======== Exercise data
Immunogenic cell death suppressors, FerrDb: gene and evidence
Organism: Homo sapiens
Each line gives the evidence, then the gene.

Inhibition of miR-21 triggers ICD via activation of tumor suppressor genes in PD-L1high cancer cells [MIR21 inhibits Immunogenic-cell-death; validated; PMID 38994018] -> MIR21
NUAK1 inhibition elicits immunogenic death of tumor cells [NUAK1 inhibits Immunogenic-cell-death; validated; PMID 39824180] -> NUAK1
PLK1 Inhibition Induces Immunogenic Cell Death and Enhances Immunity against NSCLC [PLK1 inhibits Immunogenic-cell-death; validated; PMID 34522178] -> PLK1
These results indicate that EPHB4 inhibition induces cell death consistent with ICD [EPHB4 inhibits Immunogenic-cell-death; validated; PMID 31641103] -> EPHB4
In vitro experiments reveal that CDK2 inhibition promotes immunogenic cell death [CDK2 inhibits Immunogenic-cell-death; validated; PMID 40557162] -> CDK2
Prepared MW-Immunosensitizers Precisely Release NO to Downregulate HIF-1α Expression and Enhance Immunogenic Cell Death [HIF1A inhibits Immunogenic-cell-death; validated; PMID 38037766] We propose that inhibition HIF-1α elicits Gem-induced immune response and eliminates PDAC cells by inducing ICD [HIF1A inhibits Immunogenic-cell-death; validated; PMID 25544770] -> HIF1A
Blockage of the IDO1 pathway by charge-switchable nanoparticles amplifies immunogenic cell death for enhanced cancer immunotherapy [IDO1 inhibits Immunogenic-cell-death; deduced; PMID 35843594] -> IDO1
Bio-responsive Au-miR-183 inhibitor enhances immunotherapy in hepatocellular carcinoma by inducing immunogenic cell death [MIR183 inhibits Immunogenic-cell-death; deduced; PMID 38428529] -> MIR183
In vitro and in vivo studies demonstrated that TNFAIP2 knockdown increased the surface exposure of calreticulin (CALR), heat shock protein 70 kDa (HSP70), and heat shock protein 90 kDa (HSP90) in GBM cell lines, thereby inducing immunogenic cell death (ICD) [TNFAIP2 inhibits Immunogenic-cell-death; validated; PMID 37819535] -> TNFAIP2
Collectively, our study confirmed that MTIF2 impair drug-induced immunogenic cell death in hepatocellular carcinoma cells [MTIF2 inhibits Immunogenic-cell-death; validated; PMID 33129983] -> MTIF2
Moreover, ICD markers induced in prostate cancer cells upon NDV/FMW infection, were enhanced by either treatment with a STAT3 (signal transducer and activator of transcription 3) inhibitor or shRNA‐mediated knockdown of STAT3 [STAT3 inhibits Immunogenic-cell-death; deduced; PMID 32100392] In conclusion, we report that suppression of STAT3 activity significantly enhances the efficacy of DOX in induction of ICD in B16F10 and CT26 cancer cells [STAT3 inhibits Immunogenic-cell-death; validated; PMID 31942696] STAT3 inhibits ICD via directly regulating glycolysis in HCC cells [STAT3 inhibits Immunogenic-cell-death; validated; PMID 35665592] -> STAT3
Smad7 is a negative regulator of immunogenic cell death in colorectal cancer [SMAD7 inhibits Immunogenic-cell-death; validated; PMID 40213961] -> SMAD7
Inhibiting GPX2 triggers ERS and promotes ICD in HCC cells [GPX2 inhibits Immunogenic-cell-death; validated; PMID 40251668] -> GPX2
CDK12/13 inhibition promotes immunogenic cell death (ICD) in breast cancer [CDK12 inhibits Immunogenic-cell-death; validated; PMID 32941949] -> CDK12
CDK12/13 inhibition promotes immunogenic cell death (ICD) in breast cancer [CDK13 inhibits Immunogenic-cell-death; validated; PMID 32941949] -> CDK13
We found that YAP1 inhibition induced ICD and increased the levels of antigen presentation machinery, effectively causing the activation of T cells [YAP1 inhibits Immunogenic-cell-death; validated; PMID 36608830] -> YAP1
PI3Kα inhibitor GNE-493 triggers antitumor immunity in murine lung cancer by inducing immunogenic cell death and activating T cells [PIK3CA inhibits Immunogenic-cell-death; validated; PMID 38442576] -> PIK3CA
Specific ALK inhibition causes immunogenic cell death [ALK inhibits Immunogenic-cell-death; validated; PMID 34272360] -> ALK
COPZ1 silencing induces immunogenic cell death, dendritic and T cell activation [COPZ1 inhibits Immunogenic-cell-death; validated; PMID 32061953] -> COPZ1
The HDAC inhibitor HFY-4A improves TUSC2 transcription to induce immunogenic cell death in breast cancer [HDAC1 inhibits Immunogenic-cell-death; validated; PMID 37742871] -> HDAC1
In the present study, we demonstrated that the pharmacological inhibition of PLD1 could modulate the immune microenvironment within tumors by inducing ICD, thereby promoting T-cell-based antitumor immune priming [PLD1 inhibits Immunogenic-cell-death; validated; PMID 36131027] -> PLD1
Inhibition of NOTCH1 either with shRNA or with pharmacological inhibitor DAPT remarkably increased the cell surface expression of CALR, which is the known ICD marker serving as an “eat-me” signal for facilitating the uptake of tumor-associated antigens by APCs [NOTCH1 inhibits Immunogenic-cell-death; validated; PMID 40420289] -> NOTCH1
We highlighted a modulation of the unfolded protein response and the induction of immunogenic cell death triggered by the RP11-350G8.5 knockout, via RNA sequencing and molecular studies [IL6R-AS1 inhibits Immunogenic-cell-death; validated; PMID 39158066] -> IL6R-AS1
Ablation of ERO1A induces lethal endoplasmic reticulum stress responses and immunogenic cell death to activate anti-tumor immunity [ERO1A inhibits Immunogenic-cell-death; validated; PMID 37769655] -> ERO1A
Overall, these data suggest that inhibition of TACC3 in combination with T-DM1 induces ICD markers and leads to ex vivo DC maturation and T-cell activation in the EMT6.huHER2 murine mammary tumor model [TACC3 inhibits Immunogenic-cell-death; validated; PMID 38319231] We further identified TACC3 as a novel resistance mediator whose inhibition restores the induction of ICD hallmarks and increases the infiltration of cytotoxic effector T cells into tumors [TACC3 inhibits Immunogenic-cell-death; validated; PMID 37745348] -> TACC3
================
*What is being asked*: Will you return exactly the lines above from the one with "NUAK1 inhibition elicits" down to the one with "PLK1 Inhibition Induces", counting both as part of the range?

*Exercise result*:
NUAK1 inhibition elicits immunogenic death of tumor cells [NUAK1 inhibits Immunogenic-cell-death; validated; PMID 39824180] -> NUAK1
PLK1 Inhibition Induces Immunogenic Cell Death and Enhances Immunity against NSCLC [PLK1 inhibits Immunogenic-cell-death; validated; PMID 34522178] -> PLK1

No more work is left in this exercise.